Nilsson EC, Jamshidi F, Johansson SM, Oberste MS, Arnberg N. J Virol. 2008. 82:3061-8.

Acute hemorrhagic conjunctivitis (AHC) is a severe ocular infection caused primarily by two members of the picornavirus family: Coxsackievirus A24 variant (CVA24v) and enterovirus 70 (EV70). These viruses have since they were first discovered in 1969 caused three pandemics affecting probably more than 100 million people [25, 104]. Previously, EV70 was the main causative agent but during the past 10 to 15 years most of the outbreaks have been caused by CVA24v. Two receptors for EV70 have previously been identified, a) SA on human corneal epithelial cells and on human monocytes (U937) and b) CD55/DAF on Hela cells [104, 225]. In this study we set out to identify the so far unknown receptor for the other AHC-causing picornavirus, CVA24v. First we evaluated the ability of CVA24v to bind and infect different CHO cells that express specific, known picornavirus and Ad receptors. CVA24v bound almost equally well to all CHO-cells expressing CAR, CD55/DAF, CD46/MCP, ICAM-1 and also GAG deficient (pgsB-618) cells. Lec2 cells however, which are deficient in SA expression showed a

much weaker binding of CVA24v. When SA was enzymatically removed from the CHO cells, a strong reduction in binding was observed for all cells, except for Lec2 where only a 10 % reduction of the originally low binding was observed. An infectivity assay was then performed to investigate if SA was important also for the infection and again, CVA24v infected all CHO-cells to an equal extent except for the Lec2 cells, which were more or less resistant to infection. These initial results suggested that SA play a role in CVA24v binding and infection.

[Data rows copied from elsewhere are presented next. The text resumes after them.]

blankName (QuantitativeBiology/ai-hackathon-humangem): Omega-6 fatty acid metabolism
Organism: Homo sapiens
59 reactions and 38 genes.

reaction | equation | compartment | EC | gene rule | PMID
linoleoyl-CoA,ferrocytochrome b5:oxygen oxidoreductase (6,7 cis-dehydrogenating) | H+ + linoleoyl-CoA + NADPH + O2 -> gamma-linolenoyl-CoA + 2 H2O + NADP+ | cytosol | 1.14.19.3 | FADS2 or FADS1 or FADS3 | -
MAR02371 | gamma-linolenoyl-CoA + H+ + malonyl-CoA -> 3-oxo-dihomo-gamma-linolenoyl-CoA + CO2 + CoA | cytosol | 2.3.1.199 | ELOVL5 or ELOVL1 or ELOVL4 or ELOVL3 or ELOVL7 or ELOVL6 or ELOVL2 | 10970790, 10970790
MAR02374 | 3-oxo-dihomo-gamma-linolenoyl-CoA + H+ + NADPH -> 3(S)-hydroxy-dihomo-gamma-linolenoyl-CoA + NADP+ | cytosol | - | - | -
MAR02376 | 3(S)-hydroxy-dihomo-gamma-linolenoyl-CoA -> H2O + trans-2-cis,cis,cis-8,11,14-eicosatetraenoyl-CoA | cytosol | - | - | -
MAR02378 | H+ + NADPH + trans-2-cis,cis,cis-8,11,14-eicosatetraenoyl-CoA -> dihomo-gamma-linolenoyl-CoA + NADP+ | cytosol | 1.3.1.93 | TECR or TECRL | 10970790, 10970790
MAR02380 | dihomo-gamma-linolenoyl-CoA + H+ + NADPH + O2 -> arachidonyl-CoA + 2 H2O + NADP+ | cytosol | 1.14.19.- | FADS2 or FADS1 or FADS3 | -
MAR02383 | arachidonyl-CoA + H+ + malonyl-CoA -> 3-oxo-docosa-7,10,13,16-all-cis-tetraenoyl-CoA + CO2 + CoA | cytosol | 2.3.1.199 | ELOVL5 or ELOVL1 or ELOVL4 or ELOVL3 or ELOVL7 or ELOVL6 or ELOVL2 | 10970790, 10970790
MAR02387 | 3-oxo-docosa-7,10,13,16-all-cis-tetraenoyl-CoA + H+ + NADPH -> 3(S)-hydroxy-docosa-7,10,13,16-all-cis-tetraenoyl-CoA + NADP+ | cytosol | 1.1.1.330 | HSD17B12 | 10970790, 10970790
MAR02389 | 3(S)-hydroxy-docosa-7,10,13,16-all-cis-tetraenoyl-CoA -> (2E,7Z,10Z,13Z,16Z)-docosapentaenoyl-CoA + H2O | cytosol | 4.2.1.134 | HACD3 or HIGD2A or HACD1 or HACD4 or HACD2 | 10970790, 10970790
MAR02391 | (2E,7Z,10Z,13Z,16Z)-docosapentaenoyl-CoA + H+ + NADPH -> (7Z,10Z,13Z,16Z)-docosatetraenoyl-CoA + NADP+ | cytosol | - | - | -
MAR02393 | (7Z,10Z,13Z,16Z)-docosatetraenoyl-CoA + H+ + NADPH + O2 -> (4Z,7Z,10Z,13Z,16Z)-docosapentaenoyl-CoA + 2 H2O + NADP+ | cytosol | - | - | -
MAR02395 | (7Z,10Z,13Z,16Z)-docosatetraenoyl-CoA + H+ + malonyl-CoA -> 3-oxo-tetracosa-9,12,15,18-all-cis-tetraenoyl-CoA + CO2 + CoA | cytosol | 2.3.1.199 | ELOVL5 or ELOVL1 or ELOVL4 or ELOVL3 or ELOVL7 or ELOVL6 or ELOVL2 | -
MAR02397 | 3-oxo-tetracosa-9,12,15,18-all-cis-tetraenoyl-CoA + H+ + NADPH -> 3(S)-hydroxy-tetracosa-12,15,18,21-all-cis-tetraenoyl-CoA + NADP+ | cytosol | 1.1.1.330 | HSD17B12 | 10970790, 10970790
MAR02399 | 3(S)-hydroxy-tetracosa-12,15,18,21-all-cis-tetraenoyl-CoA -> 2-trans-9,12,15,18-all-cis-tetracosapentaenoyl-CoA + H2O | cytosol | 4.2.1.134 | HACD3 or HIGD2A or HACD1 or HACD4 or HACD2 | 10970790, 10970790
MAR02401 | 2-trans-9,12,15,18-all-cis-tetracosapentaenoyl-CoA + H+ + NADPH -> (9Z,12Z,15Z,18Z)-tetracosatetraenoyl-CoA + NADP+ | cytosol | 1.3.1.93 | TECR or TECRL | 10970790, 10970790, 10970790
MAR02403 | (9Z,12Z,15Z,18Z)-tetracosatetraenoyl-CoA + H+ + NADPH + O2 -> (6Z,9Z,12Z,15Z,18Z)-tetracosapentaenoyl-CoA + 2 H2O + NADP+ | cytosol | - | - | -
MAR02415 | dihomo-gamma-linolenoyl-CoA + H+ + malonyl-CoA -> 3-oxo-docosa-cis,cis,cis-10,13,16-trienoyl-CoA + CO2 + CoA | cytosol | 2.3.1.199 | ELOVL5 or ELOVL1 or ELOVL4 or ELOVL3 or ELOVL7 or ELOVL6 or ELOVL2 | 10970790, 10970790
MAR02417 | 3-oxo-docosa-cis,cis,cis-10,13,16-trienoyl-CoA + H+ + NADPH -> 3(S)-hydroxy-10,13,16-all-cis-docosatrienoyl-CoA + NADP+ | cytosol | 1.1.1.330 | HSD17B12 | 10970790, 10970790
MAR02419 | 3(S)-hydroxy-10,13,16-all-cis-docosatrienoyl-CoA -> H2O + trans,cis,cis,cis-2,10,13,16-docosatetraenoyl-CoA | cytosol | 4.2.1.134 | HACD3 or HIGD2A or HACD1 or HACD4 or HACD2 | 10970790, 10970790
MAR02421 | H+ + NADPH + trans,cis,cis,cis-2,10,13,16-docosatetraenoyl-CoA -> 10,13,16-docosatrienoyl-CoA + NADP+ | cytosol | 1.3.1.93 | TECR or TECRL | 10970790, 10970790
MAR02408 | (6Z,9Z,12Z,15Z,18Z)-tetracosapentaenoyl-CoA + FAD -> FADH2 + trans-2-all-cis-6,9,12,15,18-tetracosahexaenoyl-CoA | peroxisome | 1.3.3.6 | ACOX3 or ACOX1 | 11734209, 11734209
MAR02409 | H2O + trans-2-all-cis-6,9,12,15,18-tetracosahexaenoyl-CoA -> 3(S)-hydroxy-tetracosa-6,9,12,15,18-all-cis-pentaenoyl-CoA | peroxisome | 4.2.1.17 | HADHA and EHHADH and ECI1 and ECI2 | 11734209, 11734209
MAR02410 | 3(S)-hydroxy-tetracosa-6,9,12,15,18-all-cis-pentaenoyl-CoA + NAD+ -> 3-oxo-all-cis-6,9,12,15,18-tetracosapentaenoyl-CoA + H+ + NADH | peroxisome | 1.1.1.35, 1.1.1.211 | ACAA1 and EHHADH and HSD17B4 | 11734209, 11734209
(4Z,7Z,10Z,13Z,16Z)-docosapentaenoyl-CoA:acetyl-CoA C-acyltransferase | 3-oxo-all-cis-6,9,12,15,18-tetracosapentaenoyl-CoA + CoA -> (4Z,7Z,10Z,13Z,16Z)-docosapentaenoyl-CoA + acetyl-CoA | peroxisome | 2.3.1.16 | ACAA1 and MYO5B | 11734209, 11734209
MAR03469 | (4Z,7Z,10Z)-hexadecatrienoyl-CoA + acetyl-CoA <-> 3-oxo-(6Z,9Z,12Z)-octadecatrienoyl-CoA + CoA | peroxisome | 2.3.1.16 | ACAA1 and MYO5B | 10407780, 7775433
MAR03468 | 3(S)-hydroxy-(6Z,9Z,12Z)-octadecatrienoyl-CoA + NAD+ <-> 3-oxo-(6Z,9Z,12Z)-octadecatrienoyl-CoA + H+ + NADH | peroxisome | 1.1.1.35, 1.1.1.211 | ACAA1 and EHHADH and HSD17B4 | 10407780, 7775433
MAR02423 | H+ + linoleoyl-CoA + malonyl-CoA -> 3-oxoeicosa-cis,cis-11,14-dienoyl-CoA + CO2 + CoA | cytosol | 2.3.1.199 | ELOVL5 or ELOVL1 or ELOVL4 or ELOVL3 or ELOVL7 or ELOVL6 or ELOVL2 | 10970790, 10970790
MAR02426 | 3-oxoeicosa-cis,cis-11,14-dienoyl-CoA + H+ + NADPH -> (3S)-hydroxy-eicosa-cis,cis-11,14-dienoyl-CoA + NADP+ | cytosol | 1.1.1.330 | HSD17B12 | 10970790, 10970790
MAR02428 | (3S)-hydroxy-eicosa-cis,cis-11,14-dienoyl-CoA -> H2O + trans,cis,cis-2,11,14-eicosatrienoyl-CoA | cytosol | 4.2.1.134 | HACD3 or HIGD2A or HACD1 or HACD4 or HACD2 | 10970790, 10970790
MAR02430 | H+ + NADPH + trans,cis,cis-2,11,14-eicosatrienoyl-CoA -> (11Z,14Z)-eicosadienoyl-CoA + NADP+ | cytosol | 1.3.1.93 | TECR or TECRL | 10970790, 10970790
MAR02433 | (11Z,14Z)-eicosadienoyl-CoA + H+ + malonyl-CoA -> 3-oxodocasa-cis,cis-13,16-dienoyl-CoA + CO2 + CoA | cytosol | 2.3.1.199 | ELOVL5 or ELOVL1 or ELOVL4 or ELOVL3 or ELOVL7 or ELOVL6 or ELOVL2 | 10970790, 10970790
MAR02434 | 3-oxodocasa-cis,cis-13,16-dienoyl-CoA + H+ + NADPH -> (3S)-hydroxy-docasa-cis,cis-13,16-dienoyl-CoA + NADP+ | cytosol | 1.1.1.330 | HSD17B12 | 10970790, 10970790
MAR02435 | (3S)-hydroxy-docasa-cis,cis-13,16-dienoyl-CoA -> H2O + trans,cis,cis-2,13,16-docasatrienoyl-CoA | cytosol | 4.2.1.134 | HACD3 or HIGD2A or HACD1 or HACD4 or HACD2 | 10970790, 10970790
MAR02436 | H+ + NADPH + trans,cis,cis-2,13,16-docasatrienoyl-CoA -> (13Z,16Z)-docosadienoyl-CoA + NADP+ | cytosol | 1.3.1.93 | TECR or TECRL | 10970790, 10970790
MAR03444 | arachidonyl-CoA + FAD -> 2-trans-cis,cis,cis,cis-4,8,11,14-eicosapentaenoyl-CoA + FADH2 | mitochondria | 1.3.8.7, 1.3.8.8, 1.3.8.9, 1.3.99.- | ACADVL or ACADL or ACADM or ACAD9 | 10407780, 7775433
MAR03445 | 2-trans-cis,cis,cis,cis-4,8,11,14-eicosapentaenoyl-CoA -> trans-3-cis-5,8,11,14-eicosapentaenoyl-CoA | mitochondria | 5.3.3.8 | ECI1 or ECI2 | 7775433, 10407780, 7775433, 10407780
MAR03446 | 2-trans-cis,cis,cis,cis-4,8,11,14-eicosapentaenoyl-CoA + H+ + NADPH -> NADP+ + trans-3-cis-8,11,14-eicosatetraenoyl-CoA | mitochondria | 1.3.1.34 | DECR1 | 10407780, 7775433
MAR03447 | trans-3-cis-8,11,14-eicosatetraenoyl-CoA -> trans-2-cis,cis,cis-8,11,14-eicosatetraenoyl-CoA | mitochondria | 5.3.3.8, 5.3.3.- | ECH1 or ECI1 or ECI2 | 10407780, 7775433
MAR03449 | H2O + trans-2-cis,cis,cis-8,11,14-eicosatetraenoyl-CoA -> 3(S)-hydroxy-dihomo-gamma-linolenoyl-CoA | mitochondria | 4.2.1.17 | HADHA | 7775433, 10407780, 10970790, 10970790
MAR03450 | 3(S)-hydroxy-dihomo-gamma-linolenoyl-CoA + NAD+ -> 3-oxo-dihomo-gamma-linolenoyl-CoA + H+ + NADH | mitochondria | 1.1.1.35, 1.1.1.211 | HSD17B10 and HADHA and HADH | 7775433, 10407780, 10970790, 10970790
MAR03448 | dihomo-gamma-linolenoyl-CoA + FAD -> FADH2 + trans-2-cis,cis,cis-8,11,14-eicosatetraenoyl-CoA | mitochondria | 1.3.8.7, 1.3.8.8, 1.3.8.9, 1.3.99.- | ACADVL or ACADL or ACADM or ACAD9 | -
MAR03452 | FAD + gamma-linolenoyl-CoA -> (2E,6Z,9Z,12Z)-octadecatetraenoyl-CoA + FADH2 | mitochondria | 1.3.8.7, 1.3.8.8, 1.3.8.9, 1.3.99.- | ACADVL or ACADL or ACADM or ACAD9 | 10407780, 7775433
MAR03453 | (2E,6Z,9Z,12Z)-octadecatetraenoyl-CoA + H2O -> 3(S)-hydroxy-(6Z,9Z,12Z)-octadecatrienoyl-CoA | mitochondria | 4.2.1.17 | HADHA | 10407780, 7775433
MAR03454 | 3(S)-hydroxy-(6Z,9Z,12Z)-octadecatrienoyl-CoA + NAD+ <-> 3-oxo-(6Z,9Z,12Z)-octadecatrienoyl-CoA + H+ + NADH | mitochondria | 1.1.1.35, 1.1.1.211 | HSD17B10 and HADHA and HADH | 10407780, 7775433
MAR03455 | (4Z,7Z,10Z)-hexadecatrienoyl-CoA + acetyl-CoA <-> 3-oxo-(6Z,9Z,12Z)-octadecatrienoyl-CoA + CoA | mitochondria | 2.3.1.16, 1.1.1.211 | HADHA and HADHB and ACAA2 | 10407780, 7775433
MAR03456 | (4Z,7Z,10Z)-hexadecatrienoyl-CoA + O2 -> (2E,4Z,7Z,10Z)-hexadecatetraenoyl-CoA + H2O2 | mitochondria | 1.3.8.7, 1.3.8.8, 1.3.8.9, 1.3.99.- | ACADVL or ACADL or ACADM or ACAD9 | 10407780, 7775433
MAR03457 | (2E,4Z,7Z,10Z)-hexadecatetraenoyl-CoA + H+ + NADPH <-> (3Z,7Z,10Z)-hexadecatrienoyl-CoA + NADP+ | mitochondria | 1.3.1.34 | DECR1 | 10407780, 7775433
MAR03458 | (3Z,7Z,10Z)-hexadecatrienoyl-CoA -> trans,cis,cis-2,7,10-hexadecatrienoyl-CoA | mitochondria | 5.3.3.8 | ECI1 or ECI2 | 10407780, 7775433
MAR03459 | arachidonyl-CoA + FAD -> 2-trans-cis,cis,cis,cis-4,8,11,14-eicosapentaenoyl-CoA + FADH2 | peroxisome | 1.3.3.6 | ACOX3 or ACOX1 | 10407780, 7775433
MAR03460 | 2-trans-cis,cis,cis,cis-4,8,11,14-eicosapentaenoyl-CoA -> trans-3-cis-5,8,11,14-eicosapentaenoyl-CoA | peroxisome | 5.3.3.8 | HADHA and EHHADH and ECI1 and ECI2 | 7775433, 10407780, 7775433, 10407780
MAR03461 | 2-trans-cis,cis,cis,cis-4,8,11,14-eicosapentaenoyl-CoA + H+ + NADPH -> NADP+ + trans-3-cis-8,11,14-eicosatetraenoyl-CoA | peroxisome | 1.3.1.34 | DECR2 | 10407780, 7775433
MAR03462 | trans-3-cis-8,11,14-eicosatetraenoyl-CoA -> trans-2-cis,cis,cis-8,11,14-eicosatetraenoyl-CoA | peroxisome | 5.3.3.8 | HADHA and EHHADH and ECI1 and ECI2 | 10407780, 7775433
MAR03463 | H2O + trans-2-cis,cis,cis-8,11,14-eicosatetraenoyl-CoA -> 3(S)-hydroxy-dihomo-gamma-linolenoyl-CoA | peroxisome | 4.2.1.17 | HADHA and EHHADH and ECI1 and ECI2 | 7775433, 10407780, 10970790, 10970790
MAR03464 | 3(S)-hydroxy-dihomo-gamma-linolenoyl-CoA + NAD+ -> 3-oxo-dihomo-gamma-linolenoyl-CoA + H+ + NADH | peroxisome | 1.1.1.35, 1.1.1.211 | ACAA1 and EHHADH and HSD17B4 | 7775433, 10407780, 10970790, 10970790
MAR03466 | FAD + gamma-linolenoyl-CoA -> (2E,6Z,9Z,12Z)-octadecatetraenoyl-CoA + FADH2 | peroxisome | 1.3.3.6 | ACOX3 or ACOX1 | 10407780, 7775433
MAR03467 | (2E,6Z,9Z,12Z)-octadecatetraenoyl-CoA + H2O -> 3(S)-hydroxy-(6Z,9Z,12Z)-octadecatrienoyl-CoA | peroxisome | 4.2.1.17 | HADHA and EHHADH and ECI1 and ECI2 | 10407780, 7775433
MAR03470 | (4Z,7Z,10Z)-hexadecatrienoyl-CoA + FAD -> (2E,4Z,7Z,10Z)-hexadecatetraenoyl-CoA + FADH2 | peroxisome | 1.3.3.6 | ACOX3 or ACOX1 | 10407780, 7775433
MAR03471 | (2E,4Z,7Z,10Z)-hexadecatetraenoyl-CoA + H+ + NADPH <-> (3Z,7Z,10Z)-hexadecatrienoyl-CoA + NADP+ | peroxisome | 1.3.1.34 | DECR2 | 10407780, 7775433
MAR03472 | (3Z,7Z,10Z)-hexadecatrienoyl-CoA -> trans,cis,cis-2,7,10-hexadecatrienoyl-CoA | peroxisome | 5.3.3.8 | HADHA and EHHADH and ECI1 and ECI2 | 10407780, 7775433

To find suitable cell lines for further tests we first evaluated a number of epithelial cells that had been used previously for isolation of CVA24v, for their susceptibility to virus binding and entry and also expression of known picornavirus receptors: Hep2, Hela, A549 and green monkey kidney cells (GMK). Also, two cell lines that represent the ocular tropism of this virus were included: human corneal epithelial cells (HCE) and normal human conjunctival cells (NHC). Here we found that the cells most susceptible to infection were the NHC and HCE cells together with the larynx epithelial cell line Hep2. CVA24v also showed the highest binding to two of these, NHC and Hep2. Expression of cell surface receptors by flow cytometry showed that NHC cells had, in comparison to the other epithelial cells, the highest expression of the following known picornavirus receptors: SA, CAR, CD55/DAF, CD46/MCP and ICAM-1. The ocular cell lines NHC and HCE had SA expression levels approximately three to four times higher than the other cell lines. The receptor identified for other Coxsackie A viruses, ICAM- 1, was almost only expressed on NHC cells. Based on these findings HCE, NHC and Hep2 cells, representing the ocular and respiratory tropism of CVA24v, were used in further studies.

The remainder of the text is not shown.